Variants: More spices and herbs can be added.
In both Spain and Lebanon, the ancestors of this dish lack the recado.  In Lebanon, they usually have more herbs–mint in particular, and sometimes tarragon.  These do not go particularly well with the recado.  However, leaving out the recado and using mint, tarragon and oregano or marjoram makes a good variant, similar to ones found among the Lebanese communities.
Bean Chirmole
1 lb. beans
25 small dried chiles or 4 dried ancho chiles
1/2 onion
1 lb. masa
2 cloves garlic
6 tomatoes
1 tsp. oregano
Cloves, to taste
Allspice, to taste
Lard (optional)
Salt and pepper, to taste
Cook the beans until almost done.
Toast and boil the chiles.  Wash.  Grind them with the spices.  Add to the beans.  Add the other ingredients.
Meat can be added to this, as can abal fruits (sour plumlike fruits; substitute sour plums).  Both improve it quite a bit.
Black Rice
Chop and fry an onion and some leaves of epazote, and chile if wanted.  Fry in a little oil.  Add ½ cup rice and stir-fry.  Then add liquid from cooking k’abax beans (enough to cover the rice to depth of 1 inch), and simmer, covered, over very low heat till done.  This is one of those simple but wonderful recipes.
Chaya basics
Chaya is much like spinach or swiss chard, and these leaves can always be substituted for it or combined with it.  (Incidentally, “spinach” in south Mexico usually turns out to be New Zealand spinach or some other heat-resistant green, not “real” spinach.)

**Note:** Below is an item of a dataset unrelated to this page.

Organism: Mus musculus
Source: miEAA, GO Annotations indirect mature

microRNAs (8):
mmu-miR-185-5p, mmu-miR-200a-3p, mmu-miR-203-5p, mmu-miR-324-3p, mmu-miR-434-3p, mmu-miR-680, mmu-miR-690, mmu-miR-9-5p

microRNA set: regulation of centriole-centriole cohesion (GO:0030997)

Boil chaya leaves.  Chop and fry with onion.  Salt, bitter orange juice, garlic, etc. can be added.
Variants:  Scrambling eggs in with this mix is wonderful.  Or an omelette can be made thereof.  Adding chorizo, cut-up (previously soaked) salt meat, chopped ham, or comparable flavorings is even more wonderful.
Chaya is also good in any bean dish.  Combining beans and chaya enormously increases the nutritional value of the dish, and tastes better, too.  Chaya can also be put in any soup or stew, especially the ones with mixed vegetables such as puchero.
Chaya and Plantains
1 lb. chaya leaves
1 large plantain
1 bell pepper
2 garlic cloves
1 onion
2 tomatoes
1 tsp. cumin
Juice of 1 bitter orange
Salt and pepper to taste
Boil and cut up the chaya.  Peel and boil the plantain and chop it up.
Chop up and fry the onion, garlic, pepper and tomatoes.  Then add the chaya and plantain and the other ingredients and cook till hot.
This is a wonderful dish, very good with tender young Swiss chard or even turnip greens.
Chaya Rice
Fry onion in a bit of oil.  Add the rice and fry.  Add chopped chaya leaves (raw small ones or blanched larger ones), chopped tomatoes, and any other flavorings desired.  Finally, add water to cover to depth of 1/2 “-3/4″ and simmer.
Chaya Seafood Rice:  Add shrimp and/or other seafood to this, along with the chaya.
Chaya Salad
Boil the chaya, chop, and eat with sliced onions and vinagrette dressing.  Other vegetables can be added.
Chaya with Bacon
That old reprobate, Bishop Landa, when he was not torturing Maya to death in the Inquisition, was enjoying their food.  (It is to the credit of the Spanish that Landa’s cruelty earned him formal censure, even in that dreadful age.)  Among other things, he noted that chaya was “good with much fat bacon.” How did he cook it?  History does not record, but here are some worthy possibilities:
1.  Parboil chaya.  Meanwhile, fry chopped-up strips of bacon.  Drain off some of the fat.  Then fry the chaya in the remaining fat, with the bacon bits.
Adding garlic and dried chiles to the frying bacon improves this version.
2.  Boil the chaya with bacon strips, garlic cloves, and dried red chiles.
3.  Boil slab bacon.  Skim off as much of the fat as you can.  Add chaya, garlic and chiles.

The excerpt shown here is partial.